Olá pessoal, tudo bem? Deixa-me falar
seriamente com vocês: “A ciência não
existe para confirmar suas opiniões pessoais, mesmo que você seja um
profissional de renome no mercado de trabalho”. Portanto, entendo que
muitos queiram, realmente, ajudar afirmando que pimenta vermelha,
gengibre, castanha de caju, gergelim, linhaça, ostras, salmão e cafeína
aumentam de forma significativa os níveis de testosterona em homens adultos,
porém não existem estudos que comprovem essa “falácia lógica” (leia Parte 1 - Existem alimentos que aumentam os níveis de testosterona?).
A falácia lógica é um erro de raciocínio
bastante comum, pois os interlocutores misturam fatos verídicos com informações
falsas para estabelecer conclusões erradas com aparência de verdadeiras, ou
seja, você é “fisgado como um peixe” e nem percebe. Em outras palavras, o termo
“falácia” refere-se ao discurso falacioso, falso, enganador, incoerente,
errado. Todavia, torna-se uma “falácia lógica” quando os interlocutores
misturam fatos verdadeiros para confundir você, que acaba acreditando, afinal,
para tão lógico. Deixa-me exemplificar:
“O magnésio é um
mineral essencial para o bom funcionamento do organismo, sendo importante para
a regulação das funções cardíacas e contração muscular. O magnésio participa de
mais de 300 reações bioquímicas em nosso organismo, incluindo a biossíntese de
testosterona pelas células de Leydig dos testículos pelo hormônio luteinizante
(LH). Além disso, as pessoas não consomem quantidades diárias adequadas de
magnésio e, portanto, a suplementação com 1g de magnésio aumenta de forma
significativa os níveis de testosterona livre”.
Que texto legal, não é mesmo?
Um texto extremamente técnico-científico, concorda?
Um texto
convincente, persuasivo, só pode ser verdade?

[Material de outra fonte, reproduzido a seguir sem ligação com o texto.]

# 3-oxoacyl-[acyl-carrier-protein] reductase (NADPH) activity

Organism: Homo sapiens
Source: Gene Ontology annotations
Aspect: molecular function
Evidence codes: IDA direct assay; IEA electronic annotation; IMP mutant phenotype; TAS traceable author statement

Catalysis of the reaction: (3R)-3-hydroxyacyl-[acyl-carrier protein] + NADP+ = 3-oxoacyl-[acyl-carrier protein] + NADPH + H+.

Genes annotated directly (2):
- FASN (fatty acid synthase): enables, IDA (part of fatty acid metabolic process; has input NADP(3-); has input O-[S-(3R)-3-hydroxyacylpantetheine-4'-phosphoryl]serine(1-) residue; has output NADPH(4-); has output O-(S-3-oxoacylpantetheine-4'-phosphoryl)-L-serine(1-) residue) PMID:26851298; IEA
- CBR4 (carbonyl reductase 4): enables, IDA (has input O-[S-(3R)-3-hydroxyacylpantetheine-4'-phosphoryl]serine(1-) residue; has output O-(S-3-oxoacylpantetheine-4'-phosphoryl)-L-serine(1-) residue) PMID:19571038; IDA (has input 3-oxoacyl-CoA(4-)) PMID:19571038; IMP PMID:25203508; TAS; 1 more

Complexes and other annotated entities (2):
- Mitochondrial 3-oxoacyl-[acyl-carrier-protein] reductase: enables, IDA PMID:25203508
- Fatty acid synthase complex: enables, IDA PMID:39979457

Identifier: GO:0004316
Synonyms: 3-oxoacyl-[acyl-carrier protein] reductase activity; 3-oxoacyl-ACP reductase activity
Parent terms: is a oxidoreductase activity, acting on the CH-OH group of donors, NAD or NADP as acceptor
Organism: Homo sapiens
Source: Enrichr library PFOCR Pathways 2023
Set type: genes read from a pathway figure of a published paper
Resource: https://pfocr.wikipathways.org/

Genes (9):
- BAX (BCL2 associated X, apoptosis regulator)
- BCL2 (BCL2 apoptosis regulator)
- CDH1 (cadherin 1)
- MTOR (mechanistic target of rapamycin kinase)
- PKD1 (polycystin 1, transient receptor potential channel interacting)
- PTRH2 (peptidyl-tRNA hydrolase 2)
- RPS6 (ribosomal protein S6)
- TLE1 (TLE family member 1, transcriptional corepressor)
- TLE5 (TLE family member 5, transcriptional modulator)

Gene set: PMC7661711 F2
Study: PMC7661711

Imaginem este texto (que inventei agora mesmo) sendo
propagandeado por um profissional de saúde (médico e/ou nutricionista) de
renome, você compraria magnésio neste exato momento?
POIS
É, O TEXTO É FALSO, ENGANADOR, ERRADO!
Trata-se de um exemplo básico de “falácia lógica”.
Como foi dito no último post, sou um cara
CHATO, mas sou HONESTO com meus leitores e, portanto, deixa-me refazer o texto,
porém somente com informações verídicas, verdadeiras, legítimas, honestas:
“O
magnésio é um mineral essencial para o bom funcionamento do organismo, sendo
importante para a regulação das funções cardíacas e contração muscular.
Estima-se que o magnésio participe de mais de 300 reações bioquímicas em nosso
organismo e algumas destas reações podem estar envolvidas com a biossíntese de testosterona.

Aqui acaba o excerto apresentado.